◆ DATA
Ortholog: platelet glycoprotein IX
KEGG ortholog K06263
Symbol: GP9, CD42a

## Pathways
- ECM-receptor interaction (map04512)
- Platelet activation (map04611)
- Hematopoietic cell lineage (map04640)

## Diseases
- Bernard-Soulier syndrome (H00224)
- Macrothrombocytopenia (H01740)

## Functional classification
- KEGG Orthology (KO) > Brite Hierarchies > Protein families: signaling and cellular processes > CD molecules
- CD molecules > Proteins

## Genes in model organisms
- Homo sapiens (human): GP9
- Mus musculus (house mouse): Gp9
- Rattus norvegicus (rat): Gp9
- Danio rerio (zebrafish): gp9

## References
- Hickey MJ et al. Human platelet glycoprotein IX. Characterization of cDNA and localization of the gene to chromosome 3. FEBS Lett 274:189-92 (1990) PMID:2253772
- Ozaki Y et al. Platelet GPIb-IX-V-dependent signaling. J Thromb Haemost 3:1745-51 (2005) doi:10.1111/j.1538-7836.2005.01379.x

◆ WHAT THIS TASK INVOLVES
Only one stretch of the data is wanted: the lines from the one with "- Rattus norvegicus (rat): Gp9" through the last, repeated exactly.

◆ FINISHED TASK
- Rattus norvegicus (rat): Gp9
- Danio rerio (zebrafish): gp9

## References
- Hickey MJ et al. Human platelet glycoprotein IX. Characterization of cDNA and localization of the gene to chromosome 3. FEBS Lett 274:189-92 (1990) PMID:2253772
- Ozaki Y et al. Platelet GPIb-IX-V-dependent signaling. J Thromb Haemost 3:1745-51 (2005) doi:10.1111/j.1538-7836.2005.01379.x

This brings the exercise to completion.